Ans: Both correlation and covariance are basically two concepts of mathematics that  are widely used in statistics. They not only help in establishing the relations between two random variables but also help in measuring the dependency between the two. Although the work between these two mathematical terms is similar, they are quite different from each other.

  • Correlation: It is considered as the best technique for measurement and also for estimation of the quantitative relationship between the two variables. Correlation measures how efficiently two variables are related.
  • Covariance: In this, two terms vary together, and it is a measure which shows the extent to which two random variables can change in cycle. It forms a statistical relationship between a pair of random variables, where any change is one variable reciprocates by a corresponding change in another variable.

 21.What is the meaning of correlation and covariance in statistics?

Ans: Both correlation and covariance are basically two concepts of mathematics that  are widely used in statistics. They not only help in establishing the relations between two random variables but also help in measuring the dependency between the two. Although the work between these two mathematical terms is similar, they are quite different from each other.

  • Correlation: It is considered as the best technique for measurement and also for estimation of the quantitative relationship between the two variables. Correlation measures how efficiently two variables are related.
  • Covariance: In this, two terms vary together, and it is a measure which shows the extent to which two random variables can change in cycle. It forms a statistical relationship between a pair of random variables, where any change is one variable reciprocates by a corresponding change in another variable.

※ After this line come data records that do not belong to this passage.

- PAS_chr1-3_0210_peptide [cytoplasm] -> PAS_chr1-3_0210_peptide [mitochondrion]. Importing PAS_chr1-3_0210 into m, no gene assigned.
- PAS_chr1-3_0210_subunit [mitochondrion] -> PAS_chr1-3_0210_subunit [cytoplasm]. export PAS_chr1-3_0210 subunit from m, no gene assigned.
- PAS_chr1-3_0210_subunit [mitochondrion] -> PAS_chr1-3_0210_subunit [cytoplasm]. export PAS_chr1-3_0210 subunit from m, no gene assigned.
- H2O [cytoplasm] + PAS_chr1-3_0212_translocate_3 [cytoplasm] -> PAS_chr1-3_0212 [endoplasmic reticulum] + PAS_chr1-3_0212_sp [endoplasmic reticulum]. PAS_chr1-3_0212 Signal peptidase, no gene assigned.
- PAS_chr1-3_0212_sp [endoplasmic reticulum] -> PAS_chr1-3_0212_sp [cytoplasm]. PAS_chr1-3_0212_export sp to cytosol, no gene assigned.
- 8 Ubiquitin_for_Transfer [cytoplasm] + PAS_chr1-3_0212_OG_M1_misf_G5 [endoplasmic reticulum] -> 8 Ubiquitin [cytoplasm] + PAS_chr1-3_0212_OG_M1_misf_G6 [cytoplasm]. PAS chr1-3 0212 OG M1 ERADM sec Sbh1p Sss1p Ssh1p Cdc48p Ubx2p Ufd1p Npl4p complex, no gene assigned.
- PAS_chr1-3_0212_OG_M1_misf_G6 [cytoplasm] -> D-Mannose [endoplasmic reticulum] + PAS_chr1-3_0212_misfolding [cytoplasm]. PAS chr1-3 0212 OG M1 ERAD sec Dsk2p Rad23p Png1p Uba1p complex, no gene assigned.
- PAS_chr1-3_0212_OG_M1_COP_coated [endoplasmic reticulum] -> PAS_chr1-3_0212_OG_M1_COP_coated [cytoplasm]. PAS_chr1-3_0212_OG_M1_COPII_common_ERGLA_Sec12p_Sar1p_Sec23p_Sec24p_Erv29p COPII formation, no gene assigned.
- H2O [cytoplasm] + GTP [cytoplasm] + PAS_chr1-3_0212_OG_M1_COP_coated [cytoplasm] -> H+ [cytoplasm] + Phosphate [cytoplasm] + GDP [cytoplasm] + PAS_chr1-3_0212_OG_M1 [Golgi]. PAS_chr1-3_0212_OG_M1_COPII_common_ERGLA_Ypt1p_Uso1p_bug1p_Bet3p_Bet5p_Trs20p_Trs23p_Trs31p_Trs33p COPII fusion, no gene assigned.
- 2 H2O [cytoplasm] + 2 GTP [cytoplasm] + PAS_chr1-3_0212_OG_M1_GOG_G1_mature [Golgi] -> 2 H+ [cytoplasm] + 2 Phosphate [cytoplasm] + 2 GDP [cytoplasm] + PAS_chr1-3_0212_OG_M1_GOG_G1_mature_COPI_G1 [cytoplasm]. PAS chr1-3 0212 OG M1 GOG G1 mature GLER COPI formation Arf1p Gea2p Rer1p Erd2p Cop1p Sec26p Sec27p Sec21p Ret2p Sec28p Ret3p, no gene assigned.
- PAS_chr1-3_0212_OG_M1_GOG_G1_mature_COPI_G1 [cytoplasm] -> PAS_chr1-3_0212_mature [endoplasmic reticulum]. PAS chr1-3 0212 OG M1 GOG G1 mature GLER COPI uncoating and fission Rer1p Ret2p Cop1p Sec27p Sec21p Bet1p, no gene assigned.
- PAS_chr1-3_0212_mature [endoplasmic reticulum] -> PAS_chr1-3_0212_folding [endoplasmic reticulum membrane]. PAS_chr1-3_0212_OG_M1_GOG_G1_mature_GLER3_final demand, no gene assigned.
- PAS_chr1-3_0212_folding [endoplasmic reticulum membrane] -> LNS14DM_no_2_fwd_complex [cytoplasm]. LNS14DM_no_2_fwd_complex_formation, no gene assigned.
- 9 H2O [cytoplasm] + 9 ATP [cytoplasm] + PAS_chr1-3_0218_translocate_3 [cytoplasm] -> 9 H+ [cytoplasm] + 9 Phosphate [cytoplasm] + 9 ADP [cytoplasm] + PAS_chr1-3_0218 [endoplasmic reticulum]. PAS_chr1-3_0218_Post_translation_PSTA_sec_BIP_NEFS_complex, no gene assigned.
- H2O [cytoplasm] + PAS_chr1-3_0218_translocate_3 [cytoplasm] -> PAS_chr1-3_0218 [endoplasmic reticulum] + PAS_chr1-3_0218_sp [endoplasmic reticulum]. PAS_chr1-3_0218_Signal peptidase, no gene assigned.
- PAS_chr1-3_0218_sp [endoplasmic reticulum] -> PAS_chr1-3_0218_sp [cytoplasm]. PAS_chr1-3_0218_export sp to cytosol, no gene assigned.
- 8 Ubiquitin_for_Transfer [cytoplasm] + PAS_chr1-3_0218_misf_G5 [endoplasmic reticulum] -> 8 Ubiquitin [cytoplasm] + PAS_chr1-3_0218_misf_G6 [cytoplasm]. PAS_chr1-3_0218_ERADM_sec_Sbh1p_Sss1p_Ssh1p_Cdc48p_Ubx2p_Ufd1p_Npl4p_complex, no gene assigned.
- PAS_chr1-3_0218_COP_coated [endoplasmic reticulum] -> PAS_chr1-3_0218_COP_coated [cytoplasm]. PAS_chr1-3_0218_COPII_common_ERGLA_Sec12p_Sar1p_Sec23p_Sec24p_Erv29p COPII formation, no gene assigned.
- H2O [cytoplasm] + GTP [cytoplasm] + PAS_chr1-3_0218_COP_coated [cytoplasm] -> H+ [cytoplasm] + Phosphate [cytoplasm] + GDP [cytoplasm] + PAS_chr1-3_0218 [Golgi]. PAS_chr1-3_0218_COPII_common_ERGLA_Ypt1p_Uso1p_bug1p_Bet3p_Bet5p_Trs20p_Trs23p_Trs31p_Trs33p COPII fusion, no gene assigned.
- 2 H2O [cytoplasm] + 2 GTP [cytoplasm] + PAS_chr1-3_0218_mature [Golgi] -> 2 H+ [cytoplasm] + 2 Phosphate [cytoplasm] + 2 GDP [cytoplasm] + PAS_chr1-3_0218_mature_COPI_G1 [cytoplasm]. PAS chr1-3 0218 mature GLER COPI formation Arf1p Gea2p Rer1p Erd2p Cop1p Sec26p Sec27p Sec21p Ret2p Sec28p Ret3p, no gene assigned.
- PAS_chr1-3_0218_mature_COPI_G1 [cytoplasm] -> PAS_chr1-3_0218_mature [endoplasmic reticulum]. PAS chr1-3 0218 mature GLER COPI uncoating and fission Rer1p Ret2p Cop1p Sec27p Sec21p Bet1p, no gene assigned.
- PAS_chr1-3_0218_mature [endoplasmic reticulum] -> PAS_chr1-3_0218_folding [endoplasmic reticulum membrane]. PAS_chr1-3_0218_mature_GLER3_final demand, no gene assigned.
- PAS_chr1-3_0218_folding [endoplasmic reticulum membrane] -> MIPCS124_SC_no_1_fwd_complex [cytoplasm]. MIPCS124_SC_no_1_fwd_complex_formation, no gene assigned.
- PAS_chr1-3_0218_folding [endoplasmic reticulum membrane] -> MIPCS126_SC_no_1_fwd_complex [cytoplasm]. MIPCS126_SC_no_1_fwd_complex_formation, no gene assigned.
- PAS_chr1-3_0218_folding [endoplasmic reticulum membrane] -> MIPCS224_SC_no_1_fwd_complex [cytoplasm]. MIPCS224_SC_no_1_fwd_complex_formation, no gene assigned.
- PAS_chr1-3_0218_folding [endoplasmic reticulum membrane] -> MIPCS226_SC_no_1_fwd_complex [cytoplasm]. MIPCS226_SC_no_1_fwd_complex_formation, no gene assigned.
- PAS_chr1-3_0218_folding [endoplasmic reticulum membrane] -> MIPCS324_SC_no_1_fwd_complex [cytoplasm]. MIPCS324_SC_no_1_fwd_complex_formation, no gene assigned.
- PAS_chr1-3_0218_folding [endoplasmic reticulum membrane] -> MIPCS326_SC_no_1_fwd_complex [cytoplasm]. MIPCS326_SC_no_1_fwd_complex_formation, no gene assigned.
- PAS_chr1-3_0218_folding [endoplasmic reticulum membrane] -> MIPCS424_SC_no_1_fwd_complex [cytoplasm]. MIPCS424_SC_no_1_fwd_complex_formation, no gene assigned.
- PAS_chr1-3_0218_folding [endoplasmic reticulum membrane] -> MIPCS426_SC_no_1_fwd_complex [cytoplasm]. MIPCS426_SC_no_1_fwd_complex_formation, no gene assigned.
- PAS_chr1-3_0220_peptide [cytoplasm] -> PAS_chr1-3_0220_peptide [mitochondrion]. Importing PAS_chr1-3_0220 into m, no gene assigned.
- PAS_chr1-3_0220_subunit [mitochondrion] -> PAS_chr1-3_0220_subunit [cytoplasm]. export PAS_chr1-3_0220 subunit from m, no gene assigned.
- PAS_chr1-3_0220_subunit [mitochondrion] -> PAS_chr1-3_0220_subunit [cytoplasm]. export PAS_chr1-3_0220 subunit from m, no gene assigned.
- 43 H2O [cytoplasm] + 43 ATP [cytoplasm] + PAS_chr1-3_0225_translocate_3 [cytoplasm] -> 43 H+ [cytoplasm] + 43 Phosphate [cytoplasm] + 43 ADP [cytoplasm] + PAS_chr1-3_0225 [endoplasmic reticulum]. PAS_chr1-3_0225_Post_translation_PSTA_sec_BIP_NEFS_complex, no gene assigned.
- H2O [cytoplasm] + PAS_chr1-3_0225_translocate_3 [cytoplasm] -> PAS_chr1-3_0225 [endoplasmic reticulum] + PAS_chr1-3_0225_sp [endoplasmic reticulum]. PAS_chr1-3_0225_Signal peptidase, no gene assigned.
- PAS_chr1-3_0225_sp [endoplasmic reticulum] -> PAS_chr1-3_0225_sp [cytoplasm]. PAS_chr1-3_0225_export sp to cytosol, no gene assigned.
- 8 Ubiquitin_for_Transfer [cytoplasm] + PAS_chr1-3_0225_OG_M1_M9_misf_G5 [endoplasmic reticulum] -> 8 Ubiquitin [cytoplasm] + PAS_chr1-3_0225_OG_M1_M9_misf_G6 [cytoplasm]. PAS chr1-3 0225 OG M1 M9 ERADM sec Sbh1p Sss1p Ssh1p Cdc48p Ubx2p Ufd1p Npl4p complex, no gene assigned.
- PAS_chr1-3_0225_OG_M1_M9_misf_G6 [cytoplasm] -> 2 N-Acetyl-D-glucosamine 1-phosphate [cytoplasm] + 8 D-Mannose [endoplasmic reticulum] + PAS_chr1-3_0225_misfolding [cytoplasm]. PAS chr1-3 0225 OG M1 M9 ERAD sec Dsk2p Rad23p Png1p Uba1p complex, no gene assigned.
- PAS_chr1-3_0225_OG_M1_M8_COP_coated [endoplasmic reticulum] -> PAS_chr1-3_0225_OG_M1_M8_COP_coated [cytoplasm]. PAS_chr1-3_0225_OG_M1_M8_COPII_common_ERGLA_Sec12p_Sar1p_Sec23p_Sec24p_Erv29p COPII formation, no gene assigned.
- H2O [cytoplasm] + GTP [cytoplasm] + PAS_chr1-3_0225_OG_M1_M8_COP_coated [cytoplasm] -> H+ [cytoplasm] + Phosphate [cytoplasm] + GDP [cytoplasm] + PAS_chr1-3_0225_OG_M1_M8 [Golgi]. PAS_chr1-3_0225_OG_M1_M8_COPII_common_ERGLA_Ypt1p_Uso1p_bug1p_Bet3p_Bet5p_Trs20p_Trs23p_Trs31p_Trs33p COPII fusion, no gene assigned.
- 2 H2O [cytoplasm] + 2 GTP [cytoplasm] + PAS_chr1-3_0225_OG_M1_M8_GNG_G4_GOG_G1_mature [Golgi] -> 2 H+ [cytoplasm] + 2 Phosphate [cytoplasm] + 2 GDP [cytoplasm] + PAS_chr1-3_0225_OG_M1_M8_GNG_G4_GOG_G1_mature_COPI_G1 [cytoplasm]. PAS chr1-3 0225 OG M1 M8 GNG G4 GOG G1 mature GLER COPI formation Arf1p Gea2p Rer1p Erd2p Cop1p Sec26p Sec27p Sec21p Ret2p Sec28p Ret3p, no gene assigned.
- PAS_chr1-3_0225_OG_M1_M8_GNG_G4_GOG_G1_mature_COPI_G1 [cytoplasm] -> PAS_chr1-3_0225_mature [endoplasmic reticulum]. PAS chr1-3 0225 OG M1 M8 GNG G4 GOG G1 mature GLER COPI uncoating and fission Rer1p Ret2p Cop1p Sec27p Sec21p Bet1p, no gene assigned.
- PAS_chr1-3_0225_mature [endoplasmic reticulum] -> PAS_chr1-3_0225_folding [endoplasmic reticulum membrane]. PAS_chr1-3_0225_OG_M1_M8_GNG_G4_GOG_G1_mature_GLER3_final demand, no gene assigned.
- PAS_chr1-3_0225_folding [endoplasmic reticulum membrane] + PAS_chr3_0602_folding [endoplasmic reticulum membrane] -> 13GS_no_2_fwd_complex [cytoplasm]. 13GS_no_2_fwd_complex_formation, no gene assigned.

22.What is the meaning of six sigma in statistics?

Ans: Six sigma is a quality assurance methodology used widely in statistics to provide ways to improve processes and functionality when working with data.

A process is considered as six sigma when 99.99966% of the outcomes of the model are considered to be defect-free.

23. What is DOE?

Ans: DOE is an acronym for the design of experiments in statistics. It is considered as the design of a task that describes the information and the change of the same based on the changes to the independent input variables.

24. What is the meaning of KPI in statistics?

Ans: KPI stands for key performance analysis in statistics. It is used as a reliable metric to measure the success of a company with respect to its achieving the required business objectives.

There are many good examples of KPIs:

  • Profit margin percentage
  • Operating profit margin
  • Expense ratio

25.What is the meaning of the five-number summary in statistics?

Ans: The five-number summary is a measure of five entities that cover the entire range of data as shown below:

  • Low extreme (Min)
  • First quartile (Q1)
  • Median
  • Upper quartile (Q3)
  • High extreme (Max)

Next up on this top Statistics Interview Questions and answers blog, let us take a look at the intermediate set of questions.

26.What are the types of sampling in statistics?

Ans: There are four main types of data sampling as shown below:

  • Simple random: Pure random division
  • Cluster: Population divided into clusters
  • Stratified: Data divided into unique groups
  • Systematical: Picks up every ‘n’ members in the data

27.What are the various branches of statistics?

Ans: Statistics have two main branches, namely:

  • Descriptive Statistics: This usually summarizes the data from the sample by making use of an index like mean or standard deviation. The methods which are used in the descriptive statistics are displaying, organizing, and describing the data.
  • Inferential Statistics: These conclude from data which are subject to random variations like observation mistakes and other sample variation.